### [ABOUT THIS TASK]
Your task is to copy the lines of the data below from the line holding "Gene lists read" through the line holding "ARFGEF2, PIP5K1A, ARFGEF1", inclusive, exactly and with nothing added.

__________

Paper: PMC6915109 (part 2 of 2)
Gene lists read by software from the paper's tables and supplementary files (Rummagene). Names were converted to human gene symbols, whatever the organism studied; row order is not kept.

Column: Table_7.xls-Sheet_1-Supplemental_Table_7_162_proteins_of_6076_proteins_were_involved_in_endocytosis
Caption: analysis found that 162 proteins among 6076 proteins were involved in endocytosis (Figure 10, **Supplemental Table 7**)  Click here for additional data file
Genes (162): VPS28, RAB11FIP5, CBL, RAB11FIP1, RAB5B, CDC42, NEDD4L, CHMP2B, VPS29, VPS25, AMPH, SH3GL1, ARPC3, CYTH1, GIT2, STAM2, STAM, VPS37B, RAB11B, SMAP1, ASAP1, PARD3, SNX4, SNX1, SNX5, STAMBP, MVB12B, ARAP1, RNF41, CAPZB, VPS4A, SH3GL3, EHD1, BIN1, CYTH2, ARPC1A, WWP1, DNM3, EEA1, RHOA, TFRC, CAPZA1, DNM2, VPS26A, CLTA, PML, EPS15L1, IQSEC1, RAB7A, CAV1, CHMP4B, GRK6, SH3GL2, IST1, VPS36, HLA-C, SNX2, HSPA2, USP8, EPS15, CBLB, VTA1, CHMP1B, SH3GLB2, ZFYVE27, AP2A1, LDLRAP1, VPS45, ZFYVE9, IGF2R, CHMP1A, CHMP6, PDCD6IP, VPS26B, ARPC5, KIF5A, RAB5A, CXCR4, SH3GLB1, ARPC4, AP2S1, PSD3, ITCH, ARFGAP2, AP2A2, CHMP4A, SMAP2, ARFGAP1, HSPA8, CHMP4C, RAB22A, AP2M1, GBF1, WASL, DAB2, RAB11FIP2, TRAF6, ARFGAP3, VPS4B, DNM1, HLA-A, FGFR4, ARF3, CAV2, RAB5C, EHD3, ARPC5L, CHMP3, VPS37A, HRAS, CHMP5, CHMP2A, RAB4A, SNF8, ZFYVE16, ARRB1, SRC, ARPC1B, ARF5, ACAP2, HGS, RABEP1, EHD2, PIP5K1C, EHD4, CAPZA2, HLA-F, KIF5C, KIF5B, ASAP2, SNX3, HSPA1A, ARPC2, SNX6, RAB35, AGAP1, DNAJC6, VPS35, RAB10, IQSEC3, TSG101, EPN3, VPS37C, AP2B1, CHMP7, HLA-B, PRKCI, ARF6, CLTB, RAB8A, EPN2, SMAD2, RUFY1, GIT1, EPN1, PSD, SNX12, AGAP3, CLTC, ARFGEF2, PIP5K1A, ARFGEF1

Column: Table_11.xls-Sheet_1-Supplemental_Table_11_27_DEGs_were_involved_in_the_platelet_activation_pathway
Caption: always in a prominent position in the list of enriched KEGG pathways (Figure 14, **Supplemental Table 11**)  Click here for additional data file
Genes (24): ADCY5, PPP1CB, FCGR2A, TLN1, ITGA2, SYK, ITPR2, ITGA2B, ITGB3, MAPK11, ARHGEF12, TLN2, SRC, ITPR3, TAF1B, STIM1, SNAP23, MAPK12, AKT1, ITPR1, ITGB1, FERMT3, AKT3, GNAS

Column: Table_3.xls-sheet_1-Supplemental_Table_3_1789_DEGs_between_noninvasive_NFPAs_and_controls
Caption: NFPAs and controls, including 900 (50.31%) upregulated and 889 (49.69%) downregulated DEGs (Figure 3A, **Supplemental Table 3**)  Click here for additional data file
Genes (1047): AARS1, AASDHPPT, ABCB8, ABCD3, ABCE1, ABHD10, ABHD11, ABHD12, ABI1, ACAA1, ACADVL, ACAT1, ACAT2, ACBD3, ACLY, ACOT13, ACSF2, ACSL1, ACSL3, ACSS2, ACTA1, ACTB, ACTBL2, ACTN1, ACTN4, ACTR2, ACTR3, ADAMTS15, ADAR, ADK, AFG3L2, AHCY, AHCYL1, AHNAK, AHSA1, AIDA, AIFM1, AIMP1, AIP, AK1, AK3, AK4, AKAP1, AKAP12, ALDH18A1, ALDH9A1, ALDOA, ALYREF, ANXA1, ANXA2, ANXA3, ANXA4, ANXA6, ANXA7, AP1B1, AP1G1, AP1M1, AP1S3, AP2A1, AP2M1, AP3D1, AP3S1, APEX1, APLP2, APP, ARAP1, ARCN1, ARHGAP1, ARHGAP29, ARHGDIA, ARMC6, ARPC1A, ARPC1B, ARPC4, ASAH1, ASNS, ASPH, ATAD3B, ATG3, ATIC, ATL3, ATP1A1, ATP2B1, ATP5F1A, ATP5F1B, ATP5F1C, ATP5F1D, ATP5ME, ATP6AP2, ATP6V1A, ATP6V1C1, ATXN10, AUP1, BAG2, BAG6, BCAP31, BCAS2, BCCIP, BIRC6, BLVRB, BRIX1, BTF3L4, BYSL, C11orf68, CAB39, CAD, CALR, CAND1, CANX, CAPN1, CAPN2, CAPS, CAPZA1, CAPZA2, CAPZB, CARM1, CARS1, CASP3, CAT, CBX1, CBX5, CCAR1, CCDC50, CCT3, CCT4, CCT5, CCT6A, CCT7, CCT8, CD274, CD2AP, CD47, CD58, CDC23, CDC5L, CDCA8, CDK1, CDK11B, CDK16, CDK4, CDK9, CELF1, CEP55, CERS2, CHD4, CHRAC1, CIP2A, CIRBP, CKAP4, CKAP5, CLIP1, CLPB, CLTA, CLTC, CLUH, CMBL, CMSS1, CNN3, CNP, COL6A1, COLEC12, COLGALT1, COMT, COPA, COPB1, COPB2, COPS2, COPS5, COPS6, COQ8A, CORO1C, COTL1, COX5A, CPNE1, CPNE3, CPSF7, CRABP2, CRIP2, CSDE1, CSE1L, CSNK2A1, CSTF1, CSTF2, CTBP2, CTNNB1, CTNND1, CTSD, CTSZ, CTTN, CYB5R1, CYB5R3, CYFIP1, DAP3, DARS1, DBI, DBN1, DBT, DCAF7, DCK, DCPS, DCTN1, DCTN2, DDB1, DDX17, DDX18, DDX19A, DDX21, DDX27, DDX39B, DDX3X, DDX5, DECR1, DEGS1, DENR, DGAT1, DHCR24, DHRS1, DHRS4, DHX15, DHX16, DHX38, DHX9, DIAPH1, DIS3, DLD, DNAH7, DNAJB6, DNAJC10, DNAJC11, DNM1L, DNM2, DNMT1, DNTTIP2, DOCK7, DPP3, DRAP1, DRG1, DSG2, DSP, DTYMK, DYNC1H1, DYNC1I2, EBNA1BP2, ECPAS, EDF1, EEF1A2, EEF1B2, EEF1G, EEF2, EFHD2, EFTUD2, EGFR, EHBP1L1, EHD1, EHD4, EIF1AY, EIF2B1, EIF2B3, EIF2S1, EIF2S3, EIF3A, EIF3B, EIF3CL, EIF3D, EIF3E, EIF3G, EIF3I, EIF3J, EIF3L, EIF4A1, EIF4A3, EIF4B, EIF4G1, EIF4G2, ELAC2, ELAVL1, ELOB, ELOC, ELP1, EMC1, EMC3, EMD, ENAH, ENO1, ENO2, EPHA2, EPN1, EPPK1, EPRS1, EPS8L2, ERI3, ERLIN2, ERMP1, ERP44, ESD, ESYT2, ETF1, ETFA, ETFB, EVPL, EXOSC9, EZR, F11R, FABP5, FAM107B, FAM120A, FARSA, FARSB, FASN, FAT1, FBL, FDXR, FEN1, FKBP3, FKBP4, FLII, FLNA, FLNB, FLNC, FN3KRP, FSCN1, FTL, FTSJ3, FUBP3, FXR1, G6PD, GALE, GALK1, GALNT2, GANAB, GAPDH, GARS1, GART, GBE1, GBF1, GBP1, GCN1, GDI1, GEMIN5, GET3, GET4, GFUS, GGCT, GLOD4, GLS, GMDS, GMPS, GNA11, GNAI3, GNAS, GNB1, GNPAT, GNPNAT1, GNS, GOLGA3, GOPC, GOT1, GOT2, GPD2, GPI, GRB2, GRSF1, GSN, GSS, GSTK1, GSTM3, GSTT1, GTF2I, GTPBP4, GYS1, H1-0, H2AC4, H2BK1, H3-7, H4C1, HADHA, HADHB, HAGH, HARS1, HBA2, HCFC1, HDAC1, HDGF, HDHD3, HDHD5, HDLBP, HEATR1, HEXIM1, HGS, HK1, HK2, HMGB3, HMOX2, HNRNPA2B1, HNRNPDL, HNRNPF, HNRNPH1, HNRNPK, HNRNPL, HNRNPM, HNRNPR, HNRNPU, HP1BP3, HSD17B10, HSD17B12, HSD17B4, HSDL2, HSP90AA1, HSP90AB1, HSP90B1, HSPA1A, HSPA4, HSPA8, HSPA9, HSPB1, HSPD1, HSPE1, HSPH1, HTATIP2, HTRA2, HUWE1, HYDIN, HYOU1, IARS1, IARS2, IDE, IDH2, IDH3A, IDH3B, IFT25, IGBP1, IGF2BP2, IGF2R, ILF2, ILF3, ILKAP, IMMT, IMP4, IMPDH1, IMPDH2, INPP4B, IPO4, IPO5, IPO7, IPO8, IQGAP1, IRF2BP2, ITCH, ITGA2, ITGA6, ITGB1, ITM2C, ITPR3, IVD, JMJD6, JUP, KANK4, KARS1, KDSR, KGD4, KHSRP, KIF5B, KLC1, KLC2, KPNA3, KPNA6, KPNB1, KRR1, KRT1, KRT10, KRT17, KRT18, KRT19, KRT2, KRT5, KRT7, KRT75, KRT8, KRT9, KTN1, LACTB, LAD1, LARS1, LCN2, LCP1, LDHA, LEMD3, LETM1, LGALS1, LGALS3, LGALS3BP, LIMA1, LMAN2, LMNA, LMNB1, LMNB2, LMO7, LOC102724023, LONP1, LRPAP1, LRPPRC, LRRC40, LRRC8A, LRRC8E, LTA4H, LUC7L2, LUC7L3, LYAR, LYPLA1, LYPLAL1, MACF1, MACROH2A1, MANF, MAOA, MAP4, MAPK1, MAPK14, MARCKS, MARS1, MCM2, MCM3, MCM4, MCM5, MCM7, MCU, MDH1, MDH2, MDN1, ME1, ME2, MEAK7, MECP2, MET, METAP1, MIS12, MKI67, MOGS, MRE11, MRPL19, MRPL21, MRPL27, MRPL3, MRPL38, MRPL50, MRPL54, MRPS22, MRPS27, MRPS28, MRPS34, MSH2, MSN, MT-CO2, MTAP, MTDH, MTHFD1, MTMR2, MTPN, MVD, MYBBP1A, MYH11, MYH9, MYL12B, MYL6, MYO1C, MYO6, MYOF, NAA15, NAA25, NACA, NAGK, NAP1L1, NAP1L4, NAPG, NARS1, NARS2, NCAPD2, NCKAP1, NCKIPSD, NCLN, NCSTN, NDRG1, NDUFA8, NDUFAF2, NDUFB10, NDUFS2, NDUFS3, NEDD4L, NELFCD, NEMF, NENF, NF2, NGDN, NHERF1, NHERF2, NIBAN2, NIPSNAP3A, NKRF, NME1, NMT1, NOC2L, NOC3L, NOLC1, NOMO3, NOP2, NOP56, NOP58, NPC1, NPEPPS, NPTN, NRAS, NRDC, NSF, NSFL1C, NTF3, NTPCR, NUCKS1, NUCLEOLIN, NUDCD1, NUDT5, NUP107, NUP153, NUP155, NUP160, NUP205, NUP210, NUP43, NUP58, NUP88, NUP93, NUTF2, OAS3, OGDH, OLA1, OPA1, OSBP, OSBPL8, OTUD6B, P4HA1, P4HB, PA2G4, PALLD, PALM2AKAP2, PARD3, PARP1, PC, PCBP1, PCK2, PCMT1, PCNA, PDAP1, PDCD10, PDCD11, PDCD6, PDCD6IP, PDIA3, PDIA4, PDIA6, PDLIM5, PEG10, PES1, PFKP, PGK1, PGM1, PGM2, PGM2L1, PGP, PGRMC1, PGS1, PHB1, PHB2, PI4K2A, PIN1, PITPNB, PKN2, PLEC, PLIN3, PLOD1, PLOD2, PLOD3, PMPCA, PMPCB, PNP, PNPO, PNPT1, POGLUT3, POLDIP3, POLR2B, POLR2C, POP1, PPL, PPM1A, PPM1G, PPM1H, PPP1CB, PPP1R12A, PPP2R1A, PPP2R2A, PPT1, PRDX1, PRDX4, PREP, PRKACA, PRKAR2A, PRKCSH, PRKDC, PRMT1, PRMT5, PRPF19, PRPF3, PRPF6, PRPF8, PRRC2C, PRSS1, PSAT1, PSMA1, PSMA3, PSMA6, PSMA7, PSMB2, PSMB5, PSMB8, PSMC1, PSMC2, PSMC3, PSMC4, PSMC5, PSMD1, PSMD11, PSMD13, PSMD2, PSMD3, PSMD5, PSME2, PSME3, PSPH, PTBP1, PTCD3, PTGES2, PTMS, PTPA, PTPN1, PUF60, PWP2, PYCR3, PYGB, PYGL, QARS1, RAB11B, RAB11FIP1, RAB7A, RAB8A, RABIF, RAC1, RACK1, RAD23B, RALB, RALY, RAN, RANBP2, RANBP3, RANBP9, RANGAP1, RAP1B, RAP1GDS1, RAP2B, RAP2C, RARS1, RBM14, RBM25, RBMXL1, RECQL, RETSAT, REXO4, RFT1, RHEB, RHOG, RIC8A, RIPK2, RMDN1, RNMT, ROCK2, RPA1, RPL10, RPL13, RPL14, RPL15, RPL18, RPL19, RPL21, RPL23, RPL24, RPL26, RPL27, RPL3, RPL30, RPL6, RPL7, RPL7A, RPL8, RPLP0, RPN1, RPN2, RPRD1B, RPS12, RPS13, RPS15A, RPS16, RPS19, RPS28, RPS29, RPS3, RPS3A, RPS4X, RPS6KA3, RPSA, RRAS, RRAS2, RRBP1, RRM2, RRP1, RRP12, RRS1, RTCB, RWDD1, S100A13, S100A16, SACM1L, SAFB, SAMM50, SBDS, SCARB1, SCFD1, SCP2, SDHA, SDHB, SEC11A, SEC16A, SEC22B, SEC23A, SEC23B, SEC24C, SEC63, SEH1L, SELENOT, SEPTIN11, SEPTIN2, SEPTIN8, SEPTIN9, SERBP1, SERPINB1, SERPINB5, SERPINB6, SF3A1, SF3A2, SF3B1, SF3B2, SF3B3, SFXN3, SGPL1, SH3BGRL, SH3BGRL3, SH3GLB1, SHMT2, SLC20A1, SLC25A13, SLC25A19, SLC25A3, SLC25A4, SLC27A4, SLC2A1, SLC35B2, SLC35F2, SLC3A2, SLC7A5, SLX9, SMARCA5, SMARCC2, SMC2, SMCHD1, SND1, SNRNP200, SNRPA, SNRPB, SNRPB2, SNRPD1, SORD, SPAG9, SPINT2, SPOUT1, SPR, SPRYD4, SPTAN1, SPTBN1, SQOR, SRM, SRP54, SRP68, SRP72, SRPRB, SRRM2, SRSF1, SRSF2, SRSF6, SRSF7, SRSF9, SSB, SSBP1, ST13, STAU1, STIM1, STIP1, STK26, STRAP, STRBP, STT3A, STT3B, STUB1, STX12, STX16, STX5, SUB1, SUCLA2, SUCLG2, SUMO2, SUPT16H, SUPV3L1, SURF2, SWAP70, SYNCRIP, SYNGR2, TACC1, TACSTD2, TAGLN2, TALDO1, TAP2, TARS1, TBCB, TBL3, TCEA1, TCOF1, TCP1, TFAM, TFRC, THRAP3, TIMCC, TIMM44, TIMM50, TJP1, TLN1, TM9SF3, TMED10, TMEM167A, TMEM205, TMEM33, TMOD3, TMPO, TNFAIP2, TNPO1, TNPO3, TNS3, TOLLIP, TOMM40, TOP1, TOP2B, TPBG, TPD52L2, TPM3, TPX2, TRAP1, TRAPPC3, TRIM28, TRIM58, TRIP10, TRIP13, TRMT61A, TSFM, TSLIG3A, TUBA1B, TUBA4A, TUBB, TUBB4B, TXNDC17, TXNRD1, UAP1, UBA1, UBA2, UBA6, UBE2H, UBIAD1, UBLCP1, UBQLN2, UBR4, UBXN1, UFL1, UGDH, UGGT1, UHRF1, UNC45A, UPF1, UQCRC1, USO1, USP14, USP15, USP5, USP7, USP9Y, UXS1, VAMP3, VAMP8, VAPA, VARS1, VAT1, VBP1, VCL, VCP, VDAC1, VIM, VPS35, VPS36, VPS4B, WASHC5, WBP11, WDR26, WDR36, WDR87, WFS1, XPNPEP1, XPNPEP3, XPO1, XPOT, XRCC5, XRCC6, XRN2, YAP1, YARS1, YTHDF3, YWHAE, YWHAG, ZC3HAV1, ZDHHC3, ZNF185, ZNF593, ZNRD2, ZPR1, ZRANB2, ZSWIM4, ZW10
Column: mmc1.xlsx-Table_S7-Genes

__________

### [PROBLEM SOLUTION]
Gene lists read by software from the paper's tables and supplementary files (Rummagene). Names were converted to human gene symbols, whatever the organism studied; row order is not kept.

Column: Table_7.xls-Sheet_1-Supplemental_Table_7_162_proteins_of_6076_proteins_were_involved_in_endocytosis
Caption: analysis found that 162 proteins among 6076 proteins were involved in endocytosis (Figure 10, **Supplemental Table 7**)  Click here for additional data file
Genes (162): VPS28, RAB11FIP5, CBL, RAB11FIP1, RAB5B, CDC42, NEDD4L, CHMP2B, VPS29, VPS25, AMPH, SH3GL1, ARPC3, CYTH1, GIT2, STAM2, STAM, VPS37B, RAB11B, SMAP1, ASAP1, PARD3, SNX4, SNX1, SNX5, STAMBP, MVB12B, ARAP1, RNF41, CAPZB, VPS4A, SH3GL3, EHD1, BIN1, CYTH2, ARPC1A, WWP1, DNM3, EEA1, RHOA, TFRC, CAPZA1, DNM2, VPS26A, CLTA, PML, EPS15L1, IQSEC1, RAB7A, CAV1, CHMP4B, GRK6, SH3GL2, IST1, VPS36, HLA-C, SNX2, HSPA2, USP8, EPS15, CBLB, VTA1, CHMP1B, SH3GLB2, ZFYVE27, AP2A1, LDLRAP1, VPS45, ZFYVE9, IGF2R, CHMP1A, CHMP6, PDCD6IP, VPS26B, ARPC5, KIF5A, RAB5A, CXCR4, SH3GLB1, ARPC4, AP2S1, PSD3, ITCH, ARFGAP2, AP2A2, CHMP4A, SMAP2, ARFGAP1, HSPA8, CHMP4C, RAB22A, AP2M1, GBF1, WASL, DAB2, RAB11FIP2, TRAF6, ARFGAP3, VPS4B, DNM1, HLA-A, FGFR4, ARF3, CAV2, RAB5C, EHD3, ARPC5L, CHMP3, VPS37A, HRAS, CHMP5, CHMP2A, RAB4A, SNF8, ZFYVE16, ARRB1, SRC, ARPC1B, ARF5, ACAP2, HGS, RABEP1, EHD2, PIP5K1C, EHD4, CAPZA2, HLA-F, KIF5C, KIF5B, ASAP2, SNX3, HSPA1A, ARPC2, SNX6, RAB35, AGAP1, DNAJC6, VPS35, RAB10, IQSEC3, TSG101, EPN3, VPS37C, AP2B1, CHMP7, HLA-B, PRKCI, ARF6, CLTB, RAB8A, EPN2, SMAD2, RUFY1, GIT1, EPN1, PSD, SNX12, AGAP3, CLTC, ARFGEF2, PIP5K1A, ARFGEF1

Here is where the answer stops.